(Stored data)
Threonine biosynthesis, aspartate => homoserine => threonine (module M00018, complete in this genome)
1. L-Aspartate => 4-Phospho-L-aspartate. Reaction R00480 (BJD13_07250, BJD13_02090), as in step 1 of module M00016.
2. 4-Phospho-L-aspartate => L-Aspartate 4-semialdehyde. Reaction R02291 (BJD13_03020), as in step 2 of module M00016.
3. L-Aspartate 4-semialdehyde => L-Homoserine. L-Homoserine + NAD+ <=> L-Aspartate 4-semialdehyde + NADH + H+ (R01773, EC 1.1.1.3). Catalysed by homoserine dehydrogenase: BJD13_23710; bifunctional aspartokinase / homoserine dehydrogenase 1: BJD13_07250. Alternatively: L-Homoserine + NADP+ <=> L-Aspartate 4-semialdehyde + NADPH + H+ (R01775, EC 1.1.1.3). Catalysed by homoserine dehydrogenase: BJD13_23710; bifunctional aspartokinase / homoserine dehydrogenase 1: BJD13_07250.
4. L-Homoserine => O-Phospho-L-homoserine. ATP + L-Homoserine <=> ADP + O-Phospho-L-homoserine (R01771, EC 2.7.1.39). Catalysed by homoserine kinase: BJD13_07245.
5. O-Phospho-L-homoserine => L-Threonine. O-Phospho-L-homoserine + H2O <=> L-Threonine + Orthophosphate (R01466, EC 4.2.3.1). Catalysed by threonine synthase: BJD13_07235.

Pentose phosphate pathway, non-oxidative phase, fructose-6P => ribose-5P (module M00007, complete in this genome)
1. D-Fructose 6-phosphate + D-Glyceraldehyde 3-phosphate <=> D-Erythrose 4-phosphate + D-Xylulose 5-phosphate (R01067, EC 2.2.1.1). Catalysed by transketolase: BJD13_22295.
2. D-Erythrose 4-phosphate + D-Fructose 6-phosphate <=> Sedoheptulose 7-phosphate + D-Glyceraldehyde 3-phosphate. Sedoheptulose 7-phosphate + D-Glyceraldehyde 3-phosphate <=> D-Erythrose 4-phosphate + D-Fructose 6-phosphate (R08575, EC 2.2.1.2). Catalysed by transaldolase: BJD13_12265.
3. Sedoheptulose 7-phosphate + D-Glyceraldehyde 3-phosphate <=> D-Ribose 5-phosphate + D-Xylulose 5-phosphate (R01641, EC 2.2.1.1). Catalysed by transketolase: BJD13_22295.
4. D-Xylulose 5-phosphate <=> D-Ribulose 5-phosphate. D-Ribulose 5-phosphate <=> D-Xylulose 5-phosphate (R01529, EC 5.1.3.1). Catalysed by ribulose-phosphate 3-epimerase: BJD13_14515.
5. D-Ribulose 5-phosphate <=> D-Ribose 5-phosphate. D-Ribose 5-phosphate <=> D-Ribulose 5-phosphate (R01056, EC 5.3.1.6). Catalysed by ribose 5-phosphate isomerase A: BJD13_22095; ribose 5-phosphate isomerase B: BJD13_16220.

Citrate cycle, first carbon oxidation, oxaloacetate => 2-oxoglutarate (module M00010, complete in this genome)
1. Oxaloacetate + Acetyl-CoA => Citrate. Citrate + CoA <=> Acetyl-CoA + H2O + Oxaloacetate (R00351, EC 2.3.3.1, 2.3.3.5). Catalysed by citrate synthase: BJD13_22215; 2-methylcitrate synthase: BJD13_11030.
2. Citrate => Isocitrate. Citrate <=> cis-Aconitate + H2O (R01325, EC 4.2.1.3). Catalysed by aconitate hydratase: BJD13_06960; aconitate hydratase 2 / 2-methylisocitrate dehydratase: BJD13_06945. Then: Isocitrate <=> cis-Aconitate + H2O (R01900, EC 4.2.1.3). Catalysed by aconitate hydratase: BJD13_06960; aconitate hydratase 2 / 2-methylisocitrate dehydratase: BJD13_06945. Alternatively: Citrate <=> Isocitrate (R01324, EC 4.2.1.3). Catalysed by aconitate hydratase: BJD13_06960; aconitate hydratase 2 / 2-methylisocitrate dehydratase: BJD13_06945.
3. Isocitrate => 2-Oxoglutarate. Isocitrate + NADP+ <=> Oxalosuccinate + NADPH + H+ (R01899, EC 1.1.1.42). Catalysed by isocitrate dehydrogenase: BJD13_19740. Then: Oxalosuccinate <=> 2-Oxoglutarate + CO2 (R00268, EC 1.1.1.42). Catalysed by isocitrate dehydrogenase: BJD13_19740. Alternatively: Isocitrate + NADP+ <=> 2-Oxoglutarate + CO2 + NADPH + H+ (R00267, EC 1.1.1.42). Catalysed by isocitrate dehydrogenase: BJD13_19740. Alternatively: Isocitrate + NAD+ <=> 2-Oxoglutarate + CO2 + NADH + H+ (R00709, EC 1.1.1.41). Catalysed by isocitrate dehydrogenase (NAD+): BJD13_11535.

Phenylalanine biosynthesis, chorismate => phenylpyruvate => phenylalanine (module M00024, complete in this genome)
1. Chorismate <=> Prephenate (R01715, EC 5.4.99.5). Catalysed by chorismate mutase: BJD13_20925; chorismate mutase / prephenate dehydratase: BJD13_08345.
2. Prephenate => Phenylpyruvate. Prephenate <=> Phenylpyruvate + H2O + CO2 (R01373, EC 4.2.1.51, 4.2.1.91). Catalysed by cyclohexadienyl dehydratase: BJD13_13730; chorismate mutase / prephenate dehydratase: BJD13_08345.
3. Phenylpyruvate => L-Phenylalanine. L-Phenylalanine + 2-Oxoglutarate <=> Phenylpyruvate + L-Glutamate (R00694, EC 2.6.1.57, 2.6.1.9). Catalysed by histidinol-phosphate aminotransferase: BJD13_07200, BJD13_08460, BJD13_22040; aromatic-amino-acid transaminase: BJD13_16475.

Tyrosine biosynthesis, chorismate => HPP => tyrosine (module M00025, complete in this genome)
1. Chorismate => Prephenate. Reaction R01715 (BJD13_20925, BJD13_08345), as in step 1 of module M00024.
2. Prephenate => 3-(4-Hydroxyphenyl)pyruvate. Prephenate + NAD+ <=> 3-(4-Hydroxyphenyl)pyruvate + CO2 + NADH + H+ (R01728, EC 1.3.1.12). Catalysed by prephenate dehydrogenase: BJD13_09010.
3. 3-(4-Hydroxyphenyl)pyruvate => L-Tyrosine. L-Tyrosine + 2-Oxoglutarate <=> 3-(4-Hydroxyphenyl)pyruvate + L-Glutamate (R00734, EC 2.6.1.57, 2.6.1.9). Catalysed by histidinol-phosphate aminotransferase: BJD13_07200, BJD13_08460, BJD13_22040; aromatic-amino-acid transaminase: BJD13_16475.

Proline biosynthesis, glutamate => proline (module M00015, complete in this genome)
1. L-Glutamate => L-Glutamyl 5-phosphate. ATP + L-Glutamate <=> ADP + L-Glutamyl 5-phosphate (R00239, EC 2.7.2.11). Catalysed by glutamate 5-kinase: BJD13_04685.
2. L-Glutamyl 5-phosphate => L-Glutamate 5-semialdehyde. L-Glutamate 5-semialdehyde + Orthophosphate + NADP+ <=> L-Glutamyl 5-phosphate + NADPH + H+ (R03313, EC 1.2.1.41). Catalysed by glutamate-5-semialdehyde dehydrogenase: BJD13_04690.
3. L-Glutamate 5-semialdehyde => (S)-1-Pyrroline-5-carboxylate. L-Glutamate 5-semialdehyde <=> (S)-1-Pyrroline-5-carboxylate + H2O (R03314). Non-enzymatic.
4. (S)-1-Pyrroline-5-carboxylate => L-Proline. L-Proline + NADP+ <=> (S)-1-Pyrroline-5-carboxylate + NADPH + H+ (R01251, EC 1.5.1.2). Catalysed by pyrroline-5-carboxylate reductase: BJD13_02010.

Cysteine biosynthesis, homocysteine + serine => cysteine (module M00338, complete in this genome)
1. L-Serine + L-Homocysteine => L-Cystathionine. L-Serine + L-Homocysteine <=> L-Cystathionine + H2O (R01290, EC 4.2.1.22). Catalysed by cystathionine beta-synthase: BJD13_21125.
2. L-Cystathionine => L-Cysteine. L-Cystathionine + H2O <=> L-Cysteine + Ammonia + 2-Oxobutanoate (R01001, EC 4.4.1.1). Catalysed by cystathionine gamma-lyase: BJD13_21130.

### Task directions
Taking the lines above, repeat exactly those from the line that contains "1. L-Aspartate =>" through the line that contains "5. O-Phospho-L-homoserine =>", and both of those lines as well. Include nothing else.

### The completed task
1. L-Aspartate => 4-Phospho-L-aspartate. Reaction R00480 (BJD13_07250, BJD13_02090), as in step 1 of module M00016.
2. 4-Phospho-L-aspartate => L-Aspartate 4-semialdehyde. Reaction R02291 (BJD13_03020), as in step 2 of module M00016.
3. L-Aspartate 4-semialdehyde => L-Homoserine. L-Homoserine + NAD+ <=> L-Aspartate 4-semialdehyde + NADH + H+ (R01773, EC 1.1.1.3). Catalysed by homoserine dehydrogenase: BJD13_23710; bifunctional aspartokinase / homoserine dehydrogenase 1: BJD13_07250. Alternatively: L-Homoserine + NADP+ <=> L-Aspartate 4-semialdehyde + NADPH + H+ (R01775, EC 1.1.1.3). Catalysed by homoserine dehydrogenase: BJD13_23710; bifunctional aspartokinase / homoserine dehydrogenase 1: BJD13_07250.
4. L-Homoserine => O-Phospho-L-homoserine. ATP + L-Homoserine <=> ADP + O-Phospho-L-homoserine (R01771, EC 2.7.1.39). Catalysed by homoserine kinase: BJD13_07245.
5. O-Phospho-L-homoserine => L-Threonine. O-Phospho-L-homoserine + H2O <=> L-Threonine + Orthophosphate (R01466, EC 4.2.3.1). Catalysed by threonine synthase: BJD13_07235.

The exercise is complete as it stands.